You decide to watch it or not
Following Lianne’s review of Re:Zero, I decided it was my turn to give it a spin of the wheel. Whilst Kaiji isn’t as recent, I was recommended it by a friend and so decided to give it a go
Our story begins with Kaiji, a heavy gambler who lives in poverty. He spends his days drinking, throwing away his money and collecting souvenirs from cars he cannot afford. One day, he is approached by a loan shark, who tells Kaiji that he owes ¥3,850,000 due to co-signing a loan with a former coworker that has disappeared. Kaiji is given the option to try to earn all the money quickly, by participating in an unknown gambling event on a ship called Espoir, which Kaiji agrees to. And thus begins the first arc.
That’s the first episode.
From there, we are introduced to the first game – Restricted Rock Paper Scissors. The rules were outlined after the issuing of war funds, which were done a minimum of 1,000,000¥ and 10,000,000¥. The money was in effect a loan, equaling the debt of the contestant and compounded at 1.5% every ten minutes for the four-hour voyage; contestants who hold onto their funds for the length of the trip would have to pay 140% of what they invested, thus putting an incentive to finish games early. Money that exceeded the amount needed to repay the loan to the hosts would be pocketed by the contestant.
Here we have a new rule – the hand gestures are represented by cards, and contestants are given four cards each with the same gesture for a total of twelve. Contestants are also given three plastic stars as collateral to bet on each round of play – whenever one loses a round, the winner gets a star from the loser. To survive the night, contestants must maintain their three star pendants and lose all of their gesture cards. Cards cannot be destroyed or thrown away, to do so is subject to instant disqualification. This is vital to remember.
When I was recommended this anime, I was told only one thing – It’s like if Yu-Gi-Oh! Season Zero involved the mafia instead of school bullies. You know, before it became a show just centred on a children’s trading card game.
Also, remember how Season Zero was way, way darker. Keep that in mind.
Kaiji indeed reminded me of the old gaming anime, but you can’t shake the feeling that the house will ultimately come out on top, driving Kaiji to darker places as we continue to explore this playground of lives these mobsters have created. The money leant for the games comes with a steep interest rate, and at the pace of this card game you can’t help shake the suspicion that although Kaiji will come out of this successful he will end up with an even larger debt than before.
And this leads me to one of arguably the shows biggest problems – the pacing. Now, on the one hand, creating an arc about a game which is intentionally meant to be played quickly makes you wonder just how they will spread it out to make the time pass. As it happens, this is not unusual. I remember duels in the Yu-Gi-Oh! anime which went on for several episodes (it’s a trope all anime can fall into…don’t get me started on how long it took them to take down Frieza in Dragonball Z). However, this time gives us an opportunity to look at the characters – as Kaiji bands together with fellow damned souls – as they try to make the best out of a bad situation.

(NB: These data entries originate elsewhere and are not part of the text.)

Signed pathway graph from BioCarta. Organism: Homo sapiens.

- CARM1 activates or gives rise to (+) p300/CBP
- p300/CBP activates or gives rise to (+) p300/CBP
- PKA activates or gives rise to (+) CREB1
- CBP/p300/CREB is a complex of p300/CBP, CREB1
- CBP/p300/CREB activates transcription of (+) SST; BCL2
- CBP/p300/CREB promotes (+) histone acetylation (process)
- RXR/RAR/Retinoid is a complex of RXR/RAR, Retinoids
- CBP/p300/ACTR/RXR/CARM1/RAR/retinoids is a complex of CARM1, NCOA3, p300/CBP, RXR/RAR/Retinoid
- CBP/p300/ACTR/RXR/CARM1/RAR/retinoids activates transcription of (+) Steroid receptor activated factors
- CBP/p300/ACTR/RXR/CARM1/RAR/retinoids promotes (+) histone methylation (process); histone acetylation (process)

Genes (5): BCL2, CARM1, CREB1, NCOA3, SST

Pathway: transcription regulation by methyltransferase of carm1
Candidate Homo sapiens genes, from OCR of the figure and alias matching: HK2, G6PD, MTHFD1, GAPDH, SHMT1, PHGDH, ACSS2, SHMT2, PC, MTHFD2L, MTHFD2, ACLY, FH, IDH2, IDH1, GLS

Caption: Glucose metabolism generates glycolytic intermediates that can supply subsidiary pathways including the hexosamine pathway, PPP, and one-carbon metabolism, all of which support cell growth. Mitochondrial TCA cycle intermediates such as oxaloacetate (OAA) and citrate are used to generate cytosolic aspartate and acetyl-CoA for nucleotide and lipid synthesis, respectively. Mitochondria also generate H2O2 and acetyl-CoA for redox signaling and acetylation, respectively. NADPH is used to drive anabolic reactions and to maintain antioxidant capacity. Cytosolic sources of NADPH include the oxidative PPP, IDH1, and enzymes from one-carbon metabolism including MTHFD1. Mitochondrial sources of NADPH include MTHFD2, MTHF2L, and IDH2. HK2, hexokinase 2; G6PDH, glucose-6-phosphate dehydrogenase; GAPDH, glyceraldehyde-3-phosphate dehydrogenase; LDH, lactate dehydrogenase; ACLY, ATP citrate lyase; GLS, glutaminase; SHMT, serine hydroxymethyltransferase; MTHFD2, methylenetetrahydrofolate dehydrogenase 2; MTHFD2L, MTHFD2-like; ACSS2, acyl-CoA synthetase short-chain family member 2; THF, tetrahydrofolate.
Paper: Fundamentals of cancer metabolism. Ralph J. DeBerardinis, et al. Sci Adv. 2016 May;2(5):e1600200. PMC4928883, F3
Pathway figure: Fundamentals of cancer metabolism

To be honest, I can’t tell if it’s a good thing or a bad thing. The game drags on because that is how it feels to the characters – they cannot make the time pass any quicker, and as they slowly run out of options they are forced to strategise with what time they have and what hope eveyone else has.
As a character, you know that this series will follow Kaiji as he attempts to clear his debt. As a main character, hestands pretty strong. He starts off naive, being played for a fool by a veteran and left in close to the worst possible scenario. He has no real talent, no secret power – just logic and his experience at the gambling table. However, as for a supporting cast, you are only introduced to ‘familiar faces’ late in the second episode – his teammates Andou and Furuhata, as well as the treacherous Funai. Everyone else is just ‘bait’ or uninterested our protagonist. Which is kind of bad, if it weren’t for the fact that in this situation…backstory doesn’t really matter. They’re all in debt, they’re all in the same pit of despair, and they have to find a way out before time runs out and the rules deem them losers.
In a way, this series reminds me not only of Yu-Gi-Oh! Season Zero, but also a manga called Liar Game. Characters with debts enter a game to clear their debts, are leant more money by the game organisers, have to deal with returning players…however, whilst that series featured a gaming genius as a sidekick, Kaiji only has…well, Kaiji. There is no genius, only those with the wit to stay afloat.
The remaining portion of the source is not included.